EarthMama, that is actually really weird! Seems these tests want to play with everyones minds, as of late. No fair! :wacko: The waiting is awful but I hope you get your answer soon... :baby:

Things are going well with me, ladies. I'm 16w today which seems to have flown since we told everyone. I have 4 weeks until my next scan it just makes me impatient, but of course - excited. :happydance:
 
Pez, it was pretty heavy, so I doubt it was implantation, but because it was so short and my breasts are still bigger than usual, I'll probably just use an internet cheapie test when they arrive to settle my curiosity.
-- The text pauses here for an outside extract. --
Boundary reactions, cytosol, both ways: 4,5-dihydroxy-2,3-pentanedione; Produced biomass; 5,6-Dimethylbenzimidazole; Sulfur; Thiocarboxy-[ThiS protein].

Boundary reactions, extracellular space, both ways: 1,5-Diaminopentane; 1-hydroxy S-ibuprofen; 1-hydroxy S-ibuprofen-glucuronide; 1-OH-midazolam-glucuronide; 1-OH-midazolam; 2-Dehydro-3-deoxy-D-gluconate; 2-Demethylmenaquinone 8; 2-hydroxy-atorvastatin-acid / ortho-hydroxy-atorvastatin acid; 2-hydroxy-atorvastatin-acyl-glucuronide; 2-hydroxy-atorvastatin-lactone / ortho-hydroxy-atorvastatin lactone; 2-hydroxy-atorvastatin-lactone-glucuronide; 2-hydroxy-S-ibuprofen; 2-hydroxy S-ibuprofen-glucuronide; 2-Oxobutanoate; 2-Hydroxycarbamazepine; 2-Hydroxy Carbamazepine Glucuronide; 2-Hydroxymetronidazole; 2-Hydroxymetronidazole Glucuronide; (3,4-dihydroxyphenyl)acetate; L-dopa; 3-hydroxy S-ibuprofen; 3-hydroxy S-ibuprofen-glucuronide; 3-Hydroxyphenylacetate; 3-methoxy-acetaminophen; 3-Hydroxycarbamazepine; 3-Hydroxy Carbamazepine Glucuronide; 3-Hydroxydesloratadine; 3-Hydroxydesloratadine Glucuronide; 3-Hydroxy N-Desethylamiodarone (3-Hydroxy_MDEA) (M8); 3-Hydroxy N-Desethylamiodarone Glucuronide (3-Hydroxy_MDEA_Glc) (M15); 3-Hydroxymorphinan; 3-Hydroxymorphinan O-Glucuronide; 4-Aminobutanoate; 4-Aminobenzoate; 4-Dehydroxytempol; 4-Dehydroxytempol 1-O-Glucuronide; 4-OH-midazolam-glucuronide; (4-hydroxyphenyl)acetaldehyde; 4-Hydroxydiclofenac; 4-Hydroxydiclofenac Glucuronide; 4-Hydroxybenzyl Ketoprofen; 4-Hydroxybenzyl Ketoprofen Glucuronide; 4-Hydroxy Levamisole (M1); 4-Hydroxy Levamisole Glucuronide; 4-Hydroxymethamphetamine; 4-Hydroxymethamphetamine Glucuronide; 4-Hydroxypropanolol; 4-Hydroxypropranolol Glucuronide; 4-Hydroxytriazolam; 4-Hydroxy Triazolam Glucuronide; 4-Hydroxyvoriconazole; 4-Hydroxyvoriconazole Glucuronide; 4-OH-midazolam; 5-Aminosalicylic Acid (Mesalamine); 5-Fluorouracil; 5-Methyltetrahydrofolate; 5-Hydroxy-Sulfapyridine; 5-Hydroxy-Sulfapyridine-O-Glucuronide; 5-hydroxy-fluvastatin; 5-hydroxy-fluvastatin-glucuronide; 6-beta-OH-gliclazide; 6-beta-OH-gliclazide-glucuronide; 6-hydroxy-fluvastatin; 6-hydroxy-fluvastatin-glucuronide; 7-Aminoclonazepam; 7-beta-OH-gliclazide; 7-beta-OH-gliclazide-glucuronide; 7-Dehydrochenodeoxycholate; 3alpha,12alpha-Dihydroxy-7-oxo-5beta-cholanate; 7-hydroxy-Efavirenz; 7-hydroxy-Efavirenz Glucuronide; 8,14-Dihydroxyefavirenz; 8,14-Dihydroxyefavirenz Glucuronide; 8-hydroxy-Efavirenz; 8-hydroxy-Efavirenz Glucuronide; chenodeoxycholate; L-cysteate(1-); N-Hydroxylated Phenacetin; N-Hydroxylated Phenacetin Glucuronide; R-6-Hydroxywarfarin; R-6-Hydroxywarfarin Glucuronate; R-7-Hydroxywarfarin; R-7-Hydroxy Warfarin Glucuronate; R-8-Hydroxywarfarin; R-8-Hydroxywarfarin Glucuronate; S-4-Hydroxywarfarin; S-4-Hydroxywarfarin Glucuronate; S-6-Hydroxywarfarin; S-6-Hydroxywarfarin Glucuronate; Acetate; N-Acetyl-5-Aminosalicylic Acid; Acetyl 4-Aminobenzoylglycine; Acetyl 4-Aminobenzoylglycine Glucuronide; Acetoacetate; Acetaldehyde; N-acetyl-D-glucosamine; N-Acetylisoniazid; acetaminophen/ paracetamol; Acetaminophen Glucuronide; Acetaminophen glucuronide; Adenosine; Adenosylcobalamin; 2-Oxoglutarate; D-alanine; L-alanine; L-alanyl-L-aspartate; L-alanyl-L-glutamine; L-alanyl-L-glutamate; L-alanylglycine; L-alanyl-L-histidine; L-alanyl-L-leucine; L-alanyl-L-threonine; Allantoin; 4-Hydroxyalprazolam; 4-Hydroxyalprazolam Glucuronide; Alpha-Hydroxyalprazolam; Alpha-Hydroxyalprazolam Glucuronide; Desmethylalfentanil (AM14); Desmethylalfentanil Glucuronide (AM14 Glucuronide); AM1c (cyclosporine); AM1c-glucuronide (cyclosporine); N-(4-Hydroxyphenyl)Propanamide (AM5); N-(4-Hydroxyphenyl)Propanamide Glucuronide (AM5 Glucuronide); Desmethylnoralfentanil (AM6); Desmethylnoralfentanil Glucuronide (AM6 Glucuronide); Amiodarone; Carboxylamiodarone (M12); Carboxylamiodarone Glucuronide (M19); Amiodarone Glucuronide (M16); 4-Aminobenzoylglycine; 4-Aminobenzoylglycine Glucuronide; Oxidation Product Of M3 M6; Amantadine M6 Glucuronide; 7-Amino Nitrozepam; L-arabinose; Arbutin; L-arginine; L-asparagine; arsenite; arsenate; L-aspartate; atorvastatin-acid; atorvastatin-acyl-glucuronide / G2; atorvastatin-ether-glucuronide -G1; atorvastatin-lactone; atorvastatin-lactone-ether-glucuronide / G3; (Bis-(P-Hydroxyphenyl)-Pyridyl-2-Methane; Bis-(P-Hydroxy-Phenyl)-Pyridyl-2-Methane Glucuronide; BILR 355; BILR M10.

And because...well, I'm a test addict. :blush: I'm expecting it to be negative though, because my temperature is back to pre-ovulation temps.

It will be nice when you can get that scan and find out how far along you are, Pez! I know that would drive me crazy, wondering when my real due date was. But at least the doctors think you're farther along so you get your scan sooner. :winkwink:

Pie, sorry you didn't get the house, but I agree with everyone else. We probably would have bagged it, too, after being treated that way for so long. I hope you find an even better house soon! :flower:

Earthmama, I'm sorry you had to deal with such an ambiguous test! Hopefully the next one is just an obvious bfp!

Chez, I bet you can't wait to find out what gender your second bean is! :)
 
I really, really can't wait! :happydance: I'm more impatient this time...
 
Obviously we'll be happy either way but we'd love a boy at some point... :winkwink:
 
We'd like a boy at some point too. The funny thing is, my DH actually wants our second to be another girl. He said that if Alia is going to have a playmate close in age, he'd rather her have a sister. I was surprised, because I just assumed he'd just want our second to be a boy.
 
Sorry about the house Pie, that is terrible of them!

Nothing new here... we've amped up the NP part of NT to a whole 2 times this cycle... too bad the timing it totally off. Oh well. Next month!

I don't care if its a boy or girl. I'd like a boy because I already have a girl, but I'd like a girl because I already have girl stuff PLUS a girl name picked out. (Ava Elizabeth... pretty! Plus it sounds good with Keira Loris. Perfect sister names.)